With 21,000 people annually killed in road traffic (estimated figure by World Health Organization), Bangladesh has one of the highest fatality rates in the world. Vulnerable road users (VRUs) account for over 50% of road traffic casualties, and 70% of casualties occur in rural areas. As in many Low and Middle Income Countries (LMICs), the official road accident statistics are incomplete and biased.

Safe Crossings (Netherlands) and the Centre for Injury Prevention and Research Bangladesh (CIPRB) (Bangladesh) received permission from the Bangladesh government in 2014 to design and implement an integrated speed management program (consisting of a combination of small-scale infrastructural measures, active community involvement and road user education) at three locations where a national highway intersects small communities. The infrastructural countermeasures to improve road safety consisted of speed humps, rumble strips, signs and road markings and were designed following the Dutch road design guidelines. In a Before-After study design, we used a combination of three research methods to monitor and evaluate the road safety interventions.
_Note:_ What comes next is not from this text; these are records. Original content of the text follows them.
# Protein translocation > chloroplast > inner envelope Sec2 post-import insertion system

Organism: Zea mays
Source: MapMan bin assignment (MapMan store resource 537)

Protein translocation > chloroplast > inner envelope Sec2 post-import insertion system > component SecA2 (1):
LOC103648919

Protein translocation > chloroplast > inner envelope Sec2 post-import insertion system > component SecY2 (1):
- LOC100272509 (Preprotein translocase subunit SCY2 chloroplastic)

Protein translocation > chloroplast > inner envelope Sec2 post-import insertion system > component SecE2 (1):
LOC100277535

Identifier: 23.1.4
Parent terms: is a Protein translocation > chloroplast
Child terms with annotated genes: Protein translocation > chloroplast > inner envelope Sec2 post-import insertion system > component SecA2 (1); Protein translocation > chloroplast > inner envelope Sec2 post-import insertion system > component SecY2 (1); Protein translocation > chloroplast > inner envelope Sec2 post-import insertion system > component SecE2 (1)
EMBL GEMs Lutibacter flavus DSM 27993: Sterol Biosynthesis
Organism: Lutibacter flavus DSM 27993
3 reactions and 1 gene.
The model file names no subsystems; reactions are grouped by the subsystem or pathway that their identifiers have in BiGG, VMH, KEGG or MetaCyc.

1. Mevalonate kinase  utp (MEVK4), EC 2.7.1.36
   UTP + R Mevalonate -> H+ + UDP + R 5 Phosphomevalonate  (cytosol)

2. Phosphomevalonate kinase (PMEVK), EC 2.7.4.2
   ATP + R 5 Phosphomevalonate -> ADP + R 5 Diphosphomevalonate  (cytosol)

3. Diphosphomevalonate decarboxylase (DPMVD), EC 4.1.1.33
   ATP + R 5 Diphosphomevalonate -> ADP + CO2 + Isopentenyl diphosphate + Phosphate  (cytosol)
   Genes: WP_089379313.1
RNA biosynthesis > RNA polymerase II-dependent transcription > transcription co-activation > SAGA complex > HAT histone acetyltransferase module > component ADA3
Brachypodium distachyon, MapMan bin assignment (PLAZA 5.0)

Identifier: 15.3.4.3.1.3
Parent terms: is a RNA biosynthesis > RNA polymerase II-dependent transcription > transcription co-activation > SAGA complex > HAT histone acetyltransferase module

Genes assigned to this bin (3):
- LOC100842234 (uncharacterized LOC100842234)
- LOC100824795 (uncharacterized LOC100824795)
- LOC100835632 (uncharacterized LOC100835632)
Citrate cycle (TCA cycle) - Petrotoga mobilis
KEGG pathway pmo00020
Organism: Petrotoga mobilis (Prokaryotes > Bacteria > Thermotogota > Petrotoga)
Class: Metabolism > Carbohydrate metabolism

## Reactions
Isocitrate <=> 2-Oxoglutarate. Isocitrate + NAD+ <=> 2-Oxoglutarate + CO2 + NADH + H+ (R00709, EC 1.1.1.41). Catalysed by isocitrate dehydrogenase (NAD+): Pmob_1706.
Enzyme N6-(dihydrolipoyl)lysine <=> Enzyme N6-(lipoyl)lysine. Enzyme N6-(dihydrolipoyl)lysine + NAD+ <=> Enzyme N6-(lipoyl)lysine + NADH + H+ (R07618, EC 1.8.1.4). Catalysed by dihydrolipoyl dehydrogenase: Pmob_0839.
2-Oxoglutarate <=> Succinyl-CoA. 2 Reduced ferredoxin + Succinyl-CoA + CO2 + 2 H+ <=> 2 Oxidized ferredoxin + 2-Oxoglutarate + CoA (R01197, EC 1.2.7.11, 1.2.7.3). Catalysed by 2-oxoglutarate/2-oxoacid ferredoxin oxidoreductase subunit alpha: Pmob_1475, Pmob_1668, Pmob_0458; 2-oxoglutarate/2-oxoacid ferredoxin oxidoreductase subunit beta: Pmob_1476, Pmob_0203, Pmob_0459; 2-oxoglutarate ferredoxin oxidoreductase subunit delta: Pmob_1667, Pmob_1474; 2-oxoglutarate ferredoxin oxidoreductase subunit gamma: Pmob_0202, Pmob_1477.
Fumarate <=> (S)-Malate. (S)-Malate <=> Fumarate + H2O (R01082, EC 4.2.1.2). Catalysed by fumarate hydratase subunit alpha: Pmob_0951; fumarate hydratase subunit beta: Pmob_0950.
Pyruvate <=> Acetyl-CoA. 2 Reduced ferredoxin + Acetyl-CoA + CO2 + 2 H+ <=> 2 Oxidized ferredoxin + Pyruvate + CoA (R01196, EC 1.2.7.1, 1.2.7.11). Catalysed by pyruvate ferredoxin oxidoreductase alpha subunit: Pmob_0585; pyruvate ferredoxin oxidoreductase beta subunit: Pmob_0584; pyruvate ferredoxin oxidoreductase delta subunit: Pmob_0586; pyruvate ferredoxin oxidoreductase gamma subunit: Pmob_0587; 2-oxoglutarate/2-oxoacid ferredoxin oxidoreductase subunit alpha: Pmob_1475, Pmob_1668, Pmob_0458; 2-oxoglutarate/2-oxoacid ferredoxin oxidoreductase subunit beta: Pmob_1476, Pmob_0203, Pmob_0459.

## Modules complete in this genome
Pyruvate oxidation, pyruvate => acetyl-CoA (M00307)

We created our own traffic accident recording system with trained local record keepers, we conducted laser-gun speed measurements of motorized traffic (both at intervention and control locations), and we applied the Dutch Objective Conflict Technique for Operation and Research (DOCTOR) for observing serious traffic conflicts at the intervention locations. The latter was based upon DOCTOR scores from video recordings of the behaviour at the three experimental locations Before and After the interventions.

Prior to installing the intervention program, the three locations combined had, on average, about 100 serious accidents, 10 deaths, and 200 injured people on a yearly basis. In April 2015, all infrastructural measures were completed. In the after period (till the end of January 2016), the alternative accident recording system showed a 66% reduction in the number of serious accidents, a 73% reduction in the number of injured people, and a 67% reduction in the number of people killed.
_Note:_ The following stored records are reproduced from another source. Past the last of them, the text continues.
Organism: Utricularia gibba
Source: MapMan bin assignment (PLAZA 5.0)

Lipoate synthase (1):
unitig_749.g13951

Lipoyltransferase (3):
unitig_26.g10028, unitig_52.g16826, unitig_52.g17159

MapMan bin: Coenzyme metabolism > lipoic acid biosynthesis
Identifier: 7.15
Parent terms: is a Coenzyme metabolism
Child terms with annotated genes: Coenzyme metabolism > lipoic acid biosynthesis > lipoate synthase (1); Coenzyme metabolism > lipoic acid biosynthesis > lipoyltransferase (3)
A KEGG organism pathway
Organism: Bacillus vallismortis (Prokaryotes > Bacteria > Bacilli > Bacillus)

## Reaction sequence 1
Step 1: Acetyl-CoA + Oxaloacetate <=> Citrate. Citrate + CoA <=> Acetyl-CoA + H2O + Oxaloacetate (R00351, EC 2.3.3.1, 2.3.3.5). Catalysed by citrate synthase: B9C48_04840, B9C48_11405; 2-methylcitrate synthase: B9C48_13385.
Step 2: Citrate <=> Isocitrate. Citrate <=> cis-Aconitate + H2O (R01325, EC 4.2.1.3). Catalysed by aconitate hydratase A / 2-methylisocitrate dehydratase: B9C48_09100. Then: Isocitrate <=> cis-Aconitate + H2O (R01900, EC 4.2.1.3). Catalysed by aconitate hydratase A / 2-methylisocitrate dehydratase: B9C48_09100. Alternatively: Citrate <=> Isocitrate (R01324, EC 4.2.1.3). Catalysed by aconitate hydratase A / 2-methylisocitrate dehydratase: B9C48_09100.
Step 3: Isocitrate => 2-Oxoglutarate. Isocitrate + NADP+ <=> Oxalosuccinate + NADPH + H+ (R01899, EC 1.1.1.42). Catalysed by isocitrate dehydrogenase: B9C48_13380. Then: Oxalosuccinate <=> 2-Oxoglutarate + CO2 (R00268, EC 1.1.1.42). Catalysed by isocitrate dehydrogenase: B9C48_13380. Alternatively: Isocitrate + NADP+ <=> 2-Oxoglutarate + CO2 + NADPH + H+ (R00267, EC 1.1.1.42). Catalysed by isocitrate dehydrogenase: B9C48_13380.
Step 4: 2-Oxoglutarate + Enzyme N6-(lipoyl)lysine => [Dihydrolipoyllysine-residue succinyltransferase] S-succinyldihydrolipoyllysine. 2-Oxoglutarate + Thiamin diphosphate <=> 3-Carboxy-1-hydroxypropyl-ThPP + CO2 (R00621, EC 1.2.4.2). Catalysed by 2-oxoglutarate dehydrogenase E1 component: B9C48_09750. Then: 3-Carboxy-1-hydroxypropyl-ThPP + Enzyme N6-(lipoyl)lysine <=> [Dihydrolipoyllysine-residue succinyltransferase] S-succinyldihydrolipoyllysine + Thiamin diphosphate (R03316, EC 1.2.4.2). Catalysed by 2-oxoglutarate dehydrogenase E1 component: B9C48_09750. Alternatively: 2-Oxoglutarate + Enzyme N6-(lipoyl)lysine <=> [Dihydrolipoyllysine-residue succinyltransferase] S-succinyldihydrolipoyllysine + CO2 (R01700, EC 1.2.4.2). Catalysed by 2-oxoglutarate dehydrogenase E1 component: B9C48_09750.
Step 5: [Dihydrolipoyllysine-residue succinyltransferase] S-succinyldihydrolipoyllysine <=> Succinyl-CoA + Enzyme N6-(dihydrolipoyl)lysine. Succinyl-CoA + Enzyme N6-(dihydrolipoyl)lysine <=> CoA + [Dihydrolipoyllysine-residue succinyltransferase] S-succinyldihydrolipoyllysine (R02570, EC 2.3.1.61). Catalysed by 2-oxoglutarate dehydrogenase E2 component (dihydrolipoamide succinyltransferase): B9C48_09745.
Step 6: Enzyme N6-(dihydrolipoyl)lysine <=> Enzyme N6-(lipoyl)lysine. Enzyme N6-(dihydrolipoyl)lysine + NAD+ <=> Enzyme N6-(lipoyl)lysine + NADH + H+ (R07618, EC 1.8.1.4). Catalysed by dihydrolipoyl dehydrogenase: B9C48_04120, B9C48_07395, B9C48_11365.
Step 7: Succinyl-CoA <=> Succinate. ATP + Succinate + CoA <=> ADP + Orthophosphate + Succinyl-CoA (R00405, EC 6.2.1.5). Catalysed by succinyl-CoA synthetase alpha subunit: B9C48_08135; succinyl-CoA synthetase beta subunit: B9C48_08130.
Step 8: Succinate <=> Fumarate. Quinone + Succinate <=> Hydroquinone + Fumarate (R02164, EC 1.3.5.1). Catalysed by succinate dehydrogenase flavoprotein subunit: B9C48_13040; succinate dehydrogenase iron-sulfur subunit: B9C48_13035; succinate dehydrogenase cytochrome b subunit: B9C48_13045.
Step 9: Fumarate <=> (S)-Malate. (S)-Malate <=> Fumarate + H2O (R01082, EC 4.2.1.2). Catalysed by fumarate hydratase, class II: B9C48_15415.
Step 10: (S)-Malate <=> Oxaloacetate. (S)-Malate + NAD+ <=> Oxaloacetate + NADH + H+ (R00342, EC 1.1.1.37). Catalysed by malate dehydrogenase: B9C48_13375.

## Reaction sequence 2
Step 1: Pyruvate + Thiamin diphosphate => 2-(alpha-Hydroxyethyl)thiamine diphosphate. Pyruvate + Thiamin diphosphate <=> 2-(alpha-Hydroxyethyl)thiamine diphosphate + CO2 (R00014, EC 1.2.4.1). Catalysed by pyruvate dehydrogenase E1 component subunit alpha: B9C48_07380; pyruvate dehydrogenase E1 component subunit beta: B9C48_07385.
Step 2: 2-(alpha-Hydroxyethyl)thiamine diphosphate + Enzyme N6-(lipoyl)lysine <=> [Dihydrolipoyllysine-residue acetyltransferase] S-acetyldihydrolipoyllysine + Thiamin diphosphate (R03270, EC 1.2.4.1). Catalysed by pyruvate dehydrogenase E1 component subunit alpha: B9C48_07380; pyruvate dehydrogenase E1 component subunit beta: B9C48_07385.
Step 3: [Dihydrolipoyllysine-residue acetyltransferase] S-acetyldihydrolipoyllysine <=> Acetyl-CoA + Enzyme N6-(dihydrolipoyl)lysine. Acetyl-CoA + Enzyme N6-(dihydrolipoyl)lysine <=> CoA + [Dihydrolipoyllysine-residue acetyltransferase] S-acetyldihydrolipoyllysine (R02569, EC 2.3.1.12). Catalysed by pyruvate dehydrogenase E2 component (dihydrolipoyllysine-residue acetyltransferase): B9C48_04115, B9C48_07390.
  Alternative to steps 1-3: Pyruvate => Acetyl-CoA. Pyruvate + CoA + NAD+ <=> Acetyl-CoA + CO2 + NADH + H+ (R00209, EC 1.2.1.104). Catalysed by pyruvate dehydrogenase E1 component subunit alpha: B9C48_07380; pyruvate dehydrogenase E1 component subunit beta: B9C48_07385; dihydrolipoyl dehydrogenase: B9C48_04120, B9C48_07395, B9C48_11365; pyruvate dehydrogenase E2 component (dihydrolipoyllysine-residue acetyltransferase): B9C48_04115, B9C48_07390.
Step 4: Enzyme N6-(dihydrolipoyl)lysine <=> Enzyme N6-(lipoyl)lysine. Reaction R07618 (B9C48_04120, B9C48_07395, B9C48_11365), as in step 6 of reaction sequence 1.

## Further reactions
  Oxaloacetate => Phosphoenolpyruvate. ATP + Oxaloacetate <=> ADP + Phosphoenolpyruvate + CO2 (R00341, EC 4.1.1.49). Catalysed by phosphoenolpyruvate carboxykinase (ATP): B9C48_14085.
  Pyruvate => Oxaloacetate. ATP + Pyruvate + HCO3- <=> ADP + Orthophosphate + Oxaloacetate (R00344, EC 6.4.1.1). Catalysed by pyruvate carboxylase: B9C48_07520.

This pathway is Citrate cycle (TCA cycle) - Bacillus vallismortis.
KEGG pathway bvm00020
Class: Metabolism > Carbohydrate metabolism

The citrate cycle (TCA cycle, Krebs cycle) is an important aerobic pathway for the final steps of the oxidation of carbohydrates and fatty acids. The cycle starts with acetyl-CoA, the activated form of acetate, derived from glycolysis and pyruvate oxidation for carbohydrates and from beta oxidation of fatty acids. The two-carbon acetyl group in acetyl-CoA is transferred to the four-carbon compound of oxaloacetate to form the six-carbon compound of citrate. In a series of reactions two carbons in citrate are oxidized to CO2 and the reaction pathway supplies NADH for use in the oxidative phosphorylation and other metabolic processes. The pathway also supplies important precursor metabolites including 2-oxoglutarate. At the end of the cycle the remaining four-carbon part is transformed back to oxaloacetate. According to the genome sequence data, many organisms seem to lack genes for the full cycle, but contain genes for specific segments.

## Modules complete in this genome
  Citrate cycle, first carbon oxidation, oxaloacetate => 2-oxoglutarate (M00010)
  Citrate cycle, second carbon oxidation, 2-oxoglutarate => oxaloacetate (M00011)
  Gluconeogenesis, oxaloacetate => fructose-6P (M00003)
  Citrate cycle (TCA cycle, Krebs cycle) (M00009)
  Pyruvate oxidation, pyruvate => acetyl-CoA (M00307)
  Methylcitrate cycle (M00982)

The unobtrusive laser-gun speed measurements resulted in a net reduction of 13.3 km/h (or 20% in relative terms) on average at the intervention locations by taking the general speed development at the control locations into account. According to Nilsson's power law this would result in a 59% reduction of the number of people killed, well in line with the actual accident figures.
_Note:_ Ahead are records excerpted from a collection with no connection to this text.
Organism: Zoysia japonica ssp. nagirizaki
Source: MapMan bin assignment (PLAZA 5.0)

Component Mic60 (2):
Zjn_sc00023.1.g04150.1.am.mkhc, Zjn_sc00004.1.g11160.1.sm.mkhc

Component Mic10 (1):
Zjn_sc00014.1.g09660.1.sm.mkhc

MapMan bin: Lipid metabolism > glycerolipid biosynthesis > phosphatidylethanolamine > mitochondrial phosphatidylserine decarboxylation pathway > membrane juxtaposition-dependent route > MICOS complex
Identifier: 5.2.4.3.2.1
Parent terms: is a Lipid metabolism > glycerolipid biosynthesis > phosphatidylethanolamine > mitochondrial phosphatidylserine decarboxylation pathway > membrane juxtaposition-dependent route
Child terms with annotated genes: Lipid metabolism > glycerolipid biosynthesis > phosphatidylethanolamine > mitochondrial phosphatidylserine decarboxylation pathway > membrane juxtaposition-dependent route > MICOS complex > component Mic60 (2); Lipid metabolism > glycerolipid biosynthesis > phosphatidylethanolamine > mitochondrial phosphatidylserine decarboxylation pathway > membrane juxtaposition-dependent route > MICOS complex > component Mic10 (1)
EMBL GEMs Mycobacterium saskatchewanense DSM 44616: Reactions with no subsystem
Organism: Mycobacterium saskatchewanense DSM 44616
18 reactions and 16 genes.

1. Alcohol dehydrogenase (propanol) (ALCD3), EC 1.1.1.202
   NAD+ + 1-Propanol ⇌ H+ + NADH + Propanal  (cytosol)
   Genes: G6N56_RS18460

2. Arsenate reductase (thioredoxin) (ASR2), EC 1.20.4.4
   Arsenate + Reduced thioredoxin → Arsenite + H2O + Oxidized thioredoxin  (cytosol)
   Genes: G6N56_RS02590

3. Cysteine lyase (nadph) (CYSLY3)
   L-Cysteine + H+ + NADPH → L-Alanine + Hydrogen sulfide + NADP+  (cytosol)
   Genes: egtE

4. Biomass reaction (Growth)
   0.000215957 10-Formyltetrahydrofolate + 0.497466 L-Alanine + 0.000215957 S-Adenosyl-L-methionine + 0.286451 L-Arginine + 0.233442 L-Asparagine + 0.233442 L-Aspartate + 52.4155 ATP + 0.00504062 Calcium + 0.00504062 Chloride + 0.000557809 CoA + 9.68419e-05 Co2+ + 0.129292 CTP + 0.000686609 Cu2+ + 0.0886878 L-Cysteine + 0.0253397 DATP + 0.0261638 DCTP + 0.0261638 DGTP + 0.0253397 DTTP + 0.000215957 FAD + 0.00650293 Fe2+ + 0.00756142 Fe3+ + 0.254849 L-Glutamine + 0.254849 L-Glutamate + 0.59329 Glycine + 0.208303 GTP + 47.0666 H2O + 0.0917461 L-Histidine + 0.281354 L-Isoleucine + 0.189029 Potassium + 0.436303 L-Leucine + 0.332324 L-Lysine + 0.148832 L-Methionine + 0.00840103 Magnesium + 0.000215957 5,10-Methylenetetrahydrofolate + 0.000669178 Mn2+ + 9.68419e-05 Menaquinol 8 + 0.00177318 NAD+ + 0.000432883 NADP+ + 0.179414 L-Phenylalanine + 0.214074 L-Proline + 0.000215957 Pyridoxal 5'-phosphate + 0.000215957 Riboflavin + 0.208977 L-Serine + 0.004201 Sulfate + 0.000215957 5,6,7,8-Tetrahydrofolate + 0.000215957 Thiamine diphosphate + 0.245675 L-Threonine + 0.0550478 L-Tryptophan + 0.133541 L-Tyrosine + 0.0968419 Undecaprenyl-diphospho-N-acetylmuramoyl-(N-acetylglucosamine)-L-ala-D-glu-meso-2,6-diaminopimeloyl-D-ala-D-ala + 0.139553 UTP + 0.409798 L-Valine + 0.000330231 Zinc → 52.2462 ADP + 52.2462 H+ + 52.242 Phosphate + 0.749462 Diphosphate  (cytosol)

5. ECHH 0 (ECHH_0)
   H2 + 2 Ferredoxin (oxidized) 2[4Fe-4S] ⇌ 2 H+ + 2 Ferredoxin (reduced) 2[4Fe-4S]  (cytosol)

6. 3 hydroxyacyl CoA dehydratase  3 hydroxydodecanoyl CoA (ECOAH5_2)
   (S)-3-Hydroxydodecanoyl-CoA ⇌ H2O + Trans Dodec 2 enoyl CoA  (cytosol)
   Genes: G6N56_RS22380 or WP_085253848.1

7. Acetohydroxy acid isomeroreductase (KARA1i), EC 1.1.1.86
   (S)-2-Acetolactate + H+ + NADPH → (R)-2,3-Dihydroxy-3-methylbutanoate + NADP+  (cytosol)
   Genes: ilvC

8. 3-ketoacyl-CoA thiolase (KAT2), EC 2.3.1.9
   3-Oxohexanoyl-CoA + CoA → Acetyl-CoA + Butanoyl-CoA  (cytosol)
   Genes: WP_042792159.1 or G6N56_RS10655 or G6N56_RS24195 or G6N56_RS19025 or G6N56_RS13010

9. 3-ketoacyl-CoA thiolase (KAT3), EC 2.3.1.9
   3-Oxooctanoyl-CoA + CoA → Acetyl-CoA + Hexanoyl-CoA (n-C6:0CoA)  (cytosol)
   Genes: WP_042792159.1 or G6N56_RS10655 or G6N56_RS24195 or G6N56_RS19025 or G6N56_RS13010

10. 3-ketoacyl-CoA thiolase (KAT4), EC 2.3.1.9
   3-Oxodecanoyl-CoA + CoA → Acetyl-CoA + Octanoyl-CoA (n-C8:0CoA)  (cytosol)
   Genes: WP_042792159.1 or G6N56_RS10655 or G6N56_RS24195 or G6N56_RS19025 or G6N56_RS13010

11. 3-ketoacyl-CoA thiolase (KAT5), EC 2.3.1.9
   3-Oxododecanoyl-CoA + CoA → Acetyl-CoA + Decanoyl-CoA (n-C10:0CoA)  (cytosol)
   Genes: WP_042792159.1 or G6N56_RS10655 or G6N56_RS24195 or G6N56_RS19025 or G6N56_RS13010

12. 3-ketoacyl-CoA thiolase (KAT6), EC 2.3.1.9
   3-Oxotetradecanoyl-CoA + CoA → Acetyl-CoA + Dodecanoyl-CoA (n-C12:0CoA)  (cytosol)
   Genes: WP_042792159.1 or G6N56_RS10655 or G6N56_RS24195 or G6N56_RS19025 or G6N56_RS13010

13. 3-ketoacyl-CoA thiolase (KAT7), EC 2.3.1.9
   3-Oxohexadecanoyl-CoA + CoA → Acetyl-CoA + Tetradecanoyl-CoA (n-C14:0CoA)  (cytosol)
   Genes: WP_042792159.1 or G6N56_RS10655 or G6N56_RS24195 or G6N56_RS19025 or G6N56_RS13010

14. Nicotinate phosphoribosyltransferase (NCTPPRT)
   Nicotinate D-ribonucleotide + Diphosphate ⇌ H+ + Nicotinate + 5-Phospho-alpha-D-ribose 1-diphosphate  (cytosol)
   Genes: G6N56_RS09530

15. OP4ENH3, EC 4.2.1.80
   H2O + 2-Oxopent-4-enoate → 4-Hydroxy-2-oxopentanoate  (cytosol)
   Genes: G6N56_RS14280

16. HOPNTAL3, EC 4.1.3.39
   4-Hydroxy-2-oxopentanoate → Acetaldehyde + Pyruvate  (cytosol)
   Genes: dmpG

17. Phosphoglycerate mutase (PGM_1), EC 5.4.2.12
   3-Phospho-D-glycerate ⇌ D-Glycerate 2-phosphate  (cytosol)
   Genes: G6N56_RS05870

18. PPGKr, EC 3.1.3.9
   D-Glucose 6-phosphate + H2O → D-Glucose + Phosphate  (cytosol)
   Genes: ppgK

The total number of serious conflicts (only DOCTOR scores 3, 4, and 5) was significantly reduced from 64 serious conflicts per location in a 4.5 h period Before to 29 serious conflicts in the After period, on average (Poisson distributed variable, p < 0.01), or a 55% reduction in relative terms. By including the traffic volumes, the reduction in conflict risk overall is 54%. Moreover, the severity of conflicts was reduced in the After period with only one most severe conflict (DOCTOR score 5) left. Buses represent the largest portion of road users involved in serious conflicts at all three locations, followed by cars and CNGs (Compressed Natural Gas vehicle). By far, the most frequently occurring conflict is of the type head-on conflict between an overtaking bus or car that is encountering a road user in opposite direction (for the greater part a CNG).

All three evaluation measures point to a similar impact of the intervention program and unveil an improvement in road safety between 54% and 60%. The speed-reducing measures indeed considerably reduce the speed of motorized traffic, both the mean speed and 85th percentile values, both the number and severity of serious conflicts are reduced, and the actual number of accidents has decreased. It appears that Nilsson's power law for the relation between a difference in mean speed and the change in the number of accidents also applies to LMICs.

Speed management measures as common in high-income countries appear to be also effective in LMICs. For evaluation purposes of road safety impacts, a Traffic Conflicts Technique approach (also developed in high-income countries) seems valid and effective as well for application in LMICs.

As there are thousands of traffic black spots with similar characteristics as the three intervention locations in Bangladesh, this integrated approach may well offer similar road safety improvements elsewhere.